Ever had those moments when you realize you were supposed to do some Googling on a given thing, but can’t remember what it was? I just experienced this myself. Then I remembered the thing was reverse SSH tunneling.
So, I needed a way to connect to a Linux box hidden behind a firewall, with no chance of opening any ports to the outside world myself. In my own home network it is trivial to redirect any external port into a given IP address and port on my LAN using my router’s port/address translation (PAT) capability. But when I use a mobile broadband connection, all inbound traffic is just blocked. Should I call my ISP and tell them: “I have this RasPi thing in my car and it’s using mobile broadband and I can’t get to it so please could you open a port for me?”
Maybe not. Reverse SSH Tunnel to the rescue! Let’s assume the following scenario. You have a (Ubuntu 14.04 LTS) laptop on your home network, which can be accessed from the outside world. You have an SSH server running on the default port 22 of the laptop, and you can access that using the external port 3333 of your home router. Your laptop username is vivek and your public IP is xxx.xxx.xxx.xxx. Normally you would connect to this machine with
ssh email@example.com -p 3333
Then you have another, remote laptop, which is on a network with no static IP. All the external ports on that network are blocked as well. Assume your username on that laptop is vivek1. That’s all you need to know.

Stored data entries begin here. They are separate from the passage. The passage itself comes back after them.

# WAY-304411

Organism: Homo sapiens
Source: Probes & Drugs

Targets (7):
- ALDH1A1 (aldehyde dehydrogenase 1 family member A1): biochemical pActivity 4.4
- CYP1A2 (cytochrome P450 family 1 subfamily A member 2): biochemical pActivity 7.3
- CYP2C19 (cytochrome P450 family 2 subfamily C member 19): biochemical pActivity 5.05
- CYP2C9 (cytochrome P450 family 2 subfamily C member 9): biochemical pActivity 8.25
- CYP3A4 (cytochrome P450 family 3 subfamily A member 4): biochemical pActivity 4.6
- FTL (ferritin light chain): biochemical pActivity 4.45
- HSD17B10 (hydroxysteroid 17-beta dehydrogenase 10): biochemical pActivity 4.7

On the remote laptop, you should (physically) run the following:
ssh -f -N -T -R 9999:localhost:22 firstname.lastname@example.org -p 3333
It prompts for the password for user vivek. After supplied, the command line is returned and it seems like nothing happened. But when you get to your home laptop and run the command
ssh -p 9999 vivek1@localhost
you get prompted for the password for vivek1, and you’re finally connected to the remote laptop! How cool is that?
Figuring out how to make it persistent was a trickier one, but eventually I got it. You should run the following (as root) on the remote laptop:
ssh-keygen -t rsa
Just leave everything blank, and you’ll end up with the .ssh/id_rsa.pub file containing the rsa key, which you would then copy to your home laptop like this:
cat .ssh/id_rsa.pub | ssh email@example.com -p 3333 'cat >> .ssh/authorized_keys'
If the .ssh directory doesn’t exist on your home laptop, create it with:
ssh firstname.lastname@example.org -p 3333 mkdir .ssh
Now you should be able to ssh from the remote laptop (as root) into your home laptop as vivek without a password. Finally, you should put the command that establishes the reverse ssh tunnel into a script which is run at boot on the remote machine. Add the following line into /etc/rc.local (before the exit statement):
/usr/bin/ssh -f -N -T -R 9999:localhost:22 email@example.com -p 3333
As soon as the remote machine boots up, you will be able to connect to it by ssh’ing into port 9999 on your localhost as vivek1. Job well done!